Halfway around the world, Ronnie Munshi was, most unprofessionally, avoiding Pival’s calls. Perhaps if he had known about her dramatic intentions he might have been more eager to speak to her, but it was doubtful. Suicide is awfully bad for business.
Ronnie Munshi had a policy. He would answer his phone before a tour was booked, but never afterward. His usual strategy with customers was to woo them with relentless passion, but once he booked them he cut off all communication until their trip, to give them no opportunities to back out once he had received their deposit. He was terrified of such an occurrence, and not without reason. Indians, Ronnie thought, with complacent derision, were notoriously unreliable, especially when presented with the bill.
It would have come as a surprise to many that the First Class India USA Destination Vacation Tour Company was, in fact, run by Bangladeshis. The fact that this surprise would have been essentially unpleasant, or at the very least awkward, for his clients made it information that Ronnie was careful to hide. He had heard that Indian-Bangladeshi relationships had improved since his departure from his native land, but he suspected strongly this only applied to wealthy people, who were all the same anyway, wherever you went.
In his fifteen years in America, Ronnie had transformed from a skinny adolescent dishwasher at his distant uncle’s Curry Hill kebab joint to a plump and prosperous owner of his own business. He had also learned enough to understand that that business came at the cost of being Bangladeshi. So for all intents and purposes, publicly, at least, he wasn’t. To the best of his ability, that is. It’s very difficult to pretend to be from a country you dislike while living in another country that doesn’t know that the country you dislike and the country you are from are actually two distinct and separate places. Still, Ronnie had managed thus far, and he had no intention of letting Mrs. Sengupta, an uppity Bengali widow, interfere with his performance. Her calls, however, were not doing wonderful things for his heartburn.
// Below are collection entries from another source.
ZNF3 (zinc finger protein 3) (part 2 of 2)
Homo sapiens, TFLink, small- and large-scale evidence

Targets, continued:
B4GALNT1, TELO2, MED15, TMED10, RLIG1, THAP5, CCDC138, FBXO15, MAZ, NUDCD3, TBCD, MCM4, TMEM45A, CHD2, PLK5, NIPSNAP1, NMUR1, H2AZ2, C18orf21, ABHD5, PHB1, ATAD2B, NELFA, SCLY, MXD1,
ADNP, HGD, HCFC2, NUDC, SUOX, TFR2, SIRAL2, IER5, DRAM1, SNRPC, AHCTF1, ORC2, NFKBIA, PINK1, CRELD1, HSPA9, KLK4, CNNM3, CNBP, CSRP1, S100PBP, CETN3, SPOCD1, HDGFL2, HEMK1,
GLB1L, BMI1, DENND4C, PTGDR2, SMYD5, POGLUT3, IGSF8, XKR9, ZNF570, RABEP2, SLX4, GCKR, C17orf100, ANKRD49, HMGCR, DUS3L, CCDC78, ARID3A, SOCS1, EPB41, B3GNT3, PNPLA8, POLR1B, DEAF1, S1PR5,
GOLGA8B, MIDN, TAF6L, POU2AF3, NUP210, VNN3P, IRF3, NAE1, ZNF184, PARP2, TP53I3, PLEKHM3, TGIF1, ESYT3, ZHX1, SUCO, LZTS3, MRPL43, SKIDA1, RB1, INPPL1, SLC16A1, TMED1, MRPS21, RBCK1,
ACTN1, ATG13, SSH2, HES4, CDC40, C2orf76, LIMK1, SECISBP2, LACTB, TOR1A, SERPINB8, ANKRD13A, SMC2, PLLP, ZGPAT, KIN, TMEM50A, LHFPL4, TBC1D22A, SUPT3H, MASP1, PGRMC2, GATAD2A, RHOF, PIPOX,
OSBPL3, IRF1, KIAA1958, ZNF518B, CUX1, PPP1R1B, PRTG, VAMP1, ELP2, RIC8B, TUFM, SLC7A6, EIF1AD, MEST, PIGW, PGAM5, PPIC, EIF4B, ST7, CCND3, KLF16, CLK4, BZW1, NBAS, HSPE1-MOB4,
FOXA3, TMEM92, ZNF609, HSD11B1L, SERPINB6, DDX55, IL17RC, RAB11A, GALNS, PARPBP, NCOA7, PYROXD1, CTDP1, BANF1, SIRT1, VSNL1, TFRC, TMSB10, SH3GL1, CDC27, PGK1, UGP2, EMID1, MYCBP, GFI1B,
PLEKHH3, ATP6V1D, CCNG2, ZBTB10, ZFP91, MYL6, DIP2A, SMURF2, EFHD1, SH3YL1, ANKRD37, ECE2, SOCS5, ZNF319, POMT1, PRKD2, BAX, FCGRT, MRPL35, PRMT1, FUT5, LARP1B, TRMT10C, LONP1, GPRIN2,
PALM, DET1, CMTM8, GALNT11, GFAP, LONRF1, KRTCAP2, IQSEC1, YTHDF2, RAB7B, ZNF410, MEIS1, AFF1, ASAH1, ZNF846, MRPL18, SMPD2, KMT5B, EXOSC1, ODF2, LSM1, DDX51, CFAP97, C1QTNF6, ELK3,
ATF5, PFKP, MAP2K2, PTMA, ABHD14A, IGSF23, FKBP3, TRAPPC12, ZNF799, UBE2Q2, EXD2, KLC4, NKPD1, TPK1, MMP15, PROX1, RASSF7, SCAF8, AP4E1, ADAP2, ATF4, NR1H3, CASP10, USP48, NPM1,
CANX, POLM, CCT3, SMLR1, TATDN2, PHC3, MNAT1, TRDMT1, MANEAL, NUFIP1, BACH2, COX7C, SHLD3, GRM1, CLK3, PEAK1, C11orf24, TEX14, FTSJ3, ZNF267, DGAT1, SYP, OARD1, FBXL17, FAM8A1,
UBA6, PSMD9, LOX, RPL31, STRADA, ST6GAL1, IFT25, NOSIP, TUBA1C, SLC39A3, TCEAL9, CEP295, PHF19, ZNF114, DPF1, CTNNA1, DNPH1, C3, IQCK, MAPDA, CLASP1, HYAL1, H2BC21, ACSL1, CSRNP1,
DEDD, HDAC7, CCNQ, INTS11, ACAA1, EXOC5, YOD1, PPP1R8, ACTR3, ODAD4, RECQL, GBF1, WDFY2, RPS2, MAP3K13, ARHGEF25, E2F5, CDR2, RBM14, CLCN3, DPM2, PCMTD2, OPLAH, ZNF23, SPTLC1,
PPP2R1A, ING3, ATG16L1, FANCD2, MTPAP, TMBIM4, SETDB2, KEAP1, PYURF, MOB1A, PEX3, FOXN2, COMMD10, ZFYVE27, AHSA2P, NR2C2AP, GPS2, TMEM44, VPS54, PCID2, PI4KA, NDUFAF4, SRPK1, TROAP, PCNX1,
ABHD16A, FHAD1, USP37, GOLGA2, ESRRA, RIMOC1, WDR83, WDR24, RPS15, SNAPC2, STX10, CIAPIN1, PPIL4, RPA1, VAMP5, HPS3, PPP1R13L, UQCRB, C19orf53, ANKRD23, GDF5, ALCAM, SERINC2, AAAS, ZBTB34,
NMRAL1, CITED2, HSPA4, SHOX2, NR2F6, GRHL1, ADRM1, ACAT1, GPR158, SH3GLB1, CTSZ, PPIB, TMEM242, H2BC15, FGFRL1, GLO1, TTC21B, CUTA, DNAI1, IREB2, SMOX, CCNB1, STXBP5, FSCN1, POLE,
WDR74, SGSM1, CDKN2AIP, ZNF436, RBPJ, TENT2, SCAF1, MSANTD3, ABHD14B, KLHL17, HNRNPL, KCNIP2, ZNF207, LAMA5, PLIN3, WDR11, CD83, SPINT1, LSM4, FBLN2, H6PD, ARL4A, FAM114A2, ZNF354B, BORCS7,
RHOG, TMEM50B, TJP3, BBC3, AKR1C3, STK10, BRWD1, WDR35, HEATR6, ENAM, SAT1, DDHD1, PRSS51, C11orf68, TIMM21, PLEKHJ1, MITD1, NPAS1, ZBTB26, THOC3, KMT5C, HOXC9, TKT, CDA, MCFD2,
KANK1, NOP16, CEP164, MGME1, KLHL21, REPS1, ARFRP1, APPBP2, QSER1, ZNF202, TMTC3, SMG6, H1-10, SORBS3, HARBI1, NUF2, RHEB, TSTD2, RPL18, GRM2, CDC25C, POU3F1, CYP4V2, ZNF654, CRPPA,
EDRF1, AMD1, ALKBH2, PRRG2, SMARCAL1, IFT56, PALMD, XPOT, ZNF343, HNRNPA3, JMJD7, NADK, SMIM12, TMEM37, ERI1, ATP6V1A, ZNF543, TLN2, GCN1, KLHL22, BATF3, DHX36, BICDL1, OLA1, EZH2,
HNRNPAB, CKAP2L, ZMYND8, ARMC1, MRRF, RPL17-C18orf32, EP400P1, MT1E, TRAM2, PKN1, MYC, GOLM2, HNRNPH1, NOL11, MACF1, ARHGEF7, JAK2, RWDD3, MARCHF4, CERT1, TMX3, LMTK3, DNAJB1, SET, UBE2I,
STPG1, MLF2, C2orf72, DRAP1, ARID2, NHLRC3, EMP2, SLC35E4, SFT2D2, GNAS, PSMA4, TYW1B, ST7L, SLC17A5, METAP1D, KDM4C, TIMM22, RIC8A, SLFN14, SARM1, PLK3, GRB7, PALM3, DYNC1H1, PPP2CB,
METTL1, UBB, GPALPP1, MRPL14, TBC1D19, KCTD20, TMEM114, TEX9, LRP1, DDX19A, UBE4B, CAPZA1, CCDC57, CMIP, MCF2L2, ARMC6, WDR45B, ANO10, MAN2B1, H4C1, ACMSD, PIK3IP1, FAHD1, ZNF792, ALG12,
SYCE2, CCDC112, NME1, TLE3, CNNM4, PGBD4, GALNT10, SIRT6, ATF7IP2, DGAT2, DEPDC7, RPUSD2, PER1, API5, CTXN2, FLYWCH2, TTC9B, MLLT10, EIF3E, ALAS1, DNAJC9, PLEKHA7, USP40, TP53RK, GCC2,
DUSP10, WRNIP1, AHSG, C12orf57, PHF10, RERG, ZNF625, IQANK1, ERI2, RPL35A, USE1, ABHD14A-ACY1, EOLA1, PFKFB3, SIN3A, AHCY, CHST15, FOXA1, PTH2, SULT6B1, XTBD1, FNDC3B, IQCE, SUZ12, HMGB2,
GFER, MCM9, HIPK3, IRF2BP2, GTF3C3, FBXO5, GUF1, RALA, HDAC11, MTERF3, TNKS2, SPECC1, TMEM70, OCEL1, TFAP4, TXNL4A, MRM3, NAPEPLD, SREK1, SLC20A2, CASC3, ARHGEF2, PDE8A, RUNDC3A, TNFSF13B,
GABBR1, PDCD6IP, ZNHIT2, PRKRIP1, SYAP1, TRMT11, BEND3, ZKSCAN3, RHBDD3, TCP1, SKIC8, RAB11FIP5, TRPC1, SLC25A3, TP53BP2, SHISA5, NAT14, ELP5, METTL22, IPO9, EML2, HEXD, PPP1R37, PDCL2, MED9,
TIMMDC1, AHR, KRABD3, SRM, DUSP1, RPS9, DBI, LSM5, BZW2, TMEM134, DLGAP4, SLC6A14, ATP5MK, CHRAC1, PTCD1, ADAT3, PARN, KIF3A, CKLF, DST, SPNS1, ZNF248, FOXK2, RPRD1B, CCDC83,
# phenylalanine-tRNA ligase activity

Organism: Bos taurus
Source: Gene Ontology annotations
Aspect: molecular function
Evidence codes: IEA electronic annotation

Catalysis of the reaction: ATP + L-phenylalanine + tRNA(Phe) = AMP + diphosphate + L-phenylalanyl-tRNA(Phe).

Genes annotated directly: enables, IEA (4):
- FARS2 (phenylalanyl-tRNA synthetase 2, mitochondrial)
- FARSA (phenylalanyl-tRNA synthetase subunit alpha)
- FARSB (phenylalanyl-tRNA synthetase subunit beta)
- LRRC47 (leucine rich repeat containing 47)

Identifier: GO:0004826
Synonyms: phenylalanyl-tRNA synthetase activity
Parent terms: is a aminoacyl-tRNA ligase activity
regulation of release of sequestered calcium ion into cytosol (GO:0051279)
Rattus norvegicus, miEAA, GO Annotations indirect mature

microRNAs (1):
rno-let-7d-5p
# Highly expressed in Synovial cell

Organism: Rattus norvegicus
Source: miEAA, Cellular miRNAome Highly expressed mature

microRNAs (9):
rno-let-7c-5p, rno-let-7f-5p, rno-miR-100-5p, rno-miR-10b-5p, rno-miR-125b-5p, rno-miR-143-3p, rno-miR-21-5p, rno-miR-22-3p, rno-miR-27a-3p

Ronnie reached into a drawer on his desk and pulled out a jumbo-sized container of Tums, or rather, an off-brand knockoff guaranteed to get him the same results. His deceit, although carefully calculated and developed over many years, coupled with his avoidance policies, gave him digestive issues, and the right half of his desk was devoted to medicines, be they Ayurvedic or pharmaceutical, to aid his ever-aching stomach. As he chewed the chalky mouthful of pink and yellow tablets, he tried to remember the last day he had gone through without stomach pain.
Ronnie had arrived in America at the age of eighteen with four hundred dollars in his pocket, fifty of which were rapidly stolen by a cabdriver who could see that the frightened foreigner had no concept of United States currency, and a letter of introduction to his uncle and uncle’s family.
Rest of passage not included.